GLP-1 Competitive Market

GLP-1 Competitive Market Digest · Week of March 06, 2026
March 06, 2026
Zealand Pharma claims a tolerability breakthrough with placebo-like side effects at 10.7% weight loss, potentially reshaping obesity drug competitive dynamics. Lilly expands direct-to-employer Zepbound access at $449 across all doses while trials advance orforglipron into peripheral artery disease.

Top Stories

Zealand-Roche amylin analog posts placebo-like tolerability at 10.7% weight loss - threatens GLP-1 side effect stigma

Zealand Pharmas petrelintide delivered 10.7% mean weight loss at 42 weeks with placebo-like tolerability in phase 2, potentially solving the GLP-1 nausea problem that drives 30-40% discontinuation rates. Zealand-Roche partnership now has differentiation ammunition versus Lilly and Novo as Roche paid $1.8 B upfront for this amylin program. The tolerability claim matters commercially because payer coverage often hinges on persistence data and real-world adherence drives reimbursement decisions. If phase 3 confirms these results, Roche gains a positioning advantage in the $100 B obesity market where side effects remain the primary patient complaint. Lilly and Novo face new competitive pressure on tolerability messaging as their GLP-1 franchises deal with 20-30% GI adverse event rates.

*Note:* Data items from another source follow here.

Entner-Doudoroff pathway III (semi-phosphorylative) in an organism or community that the file does not name
Subsystem of output_orthofinder_from_sf301 (PaulineGHG/aucomana), a genome-scale metabolic model of an organism or community that the file does not name. It holds 5 reactions and 6 genes.

- 2-phospho-D-glycerate <-> H2O + phosphoenolpyruvate in the cytosol. enolase, encoded by EcHS_A2923.
- H+ + phosphoenolpyruvate + ADP -> ATP + pyruvate in the cytosol. pyruvate kinase I, encoded by (EcHS_A1947) or (EcHS_A1757).
- 2-phospho-D-glycerate <-> 3-phospho-D-glycerate in the cytosol. putative 2,3-bisphosphoglycerate-independent phosphoglycerate mutase, encoded by EcHS_A3824.
- 2-dehydro-3-deoxy-D-gluconate + ATP -> H+ + 2-dehydro-3-deoxy-D-gluconate 6-phosphate + ADP in the cytosol. ketodeoxygluconokinase, encoded by EcHS_A3729.
- 2-dehydro-3-deoxy-D-gluconate 6-phosphate -> pyruvate + D-glyceraldehyde 3-phosphate in the cytosol. 2-keto-3-deoxygluconate 6-phosphate aldolase and 2-keto-4-hydroxyglutarate aldolase, encoded by EcHS_A1942.

Genes: EcHS_A2923, EcHS_A3824, EcHS_A3729, EcHS_A1942, EcHS_A1947, EcHS_A1757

The amylin mechanism works differently than GLP-1 agonists, targeting satiety through calcitonin receptor pathways. Goldman Sachs obesity forecast models assumed similar tolerability across next-gen agents - this data forces revision of market share assumptions if petrelintide maintains safety edge through phase 3.

Weight Loss
10.7%
Trial Duration
42 weeks
Roche Deal Value
$1.8B upfront

Lilly Employer Connect launches at $449 all-dose Zepbound pricing - direct channel bypasses PBM rebate wall

Lilly launched Employer Connect platform with 15 independent program administrators offering Zepbound at $449 across all doses, undercutting traditional PBM channels where patient out-of-pocket often exceeds $1000 monthly. Lilly creates alternative distribution that keeps $449 versus giving PBMs 40-60% rebates on $1059 list price. The direct-to-employer model matters because 60% of Americans get coverage through employer plans and only 27% of commercial plans cover obesity drugs today. By offering reduced cost-share pricing direct to employers, Lilly expands accessible market while maintaining better economics than rebate-heavy traditional channels. Novo lacks comparable direct employer infrastructure as Wegovy remains dependent on PBM formulary access at $1349 list price. CVS Caremark and Express Scripts control 70% of prescription routing - Lillys employer channel builds leverage in 2027 formulary negotiations. This pricing move follows Novos 50% Wegovy list price cut last quarter, but Lillys direct model captures more value per script than Novos across-the-board discount. Watch whether Novo responds with own employer partnership program or doubles down on traditional channel price competition.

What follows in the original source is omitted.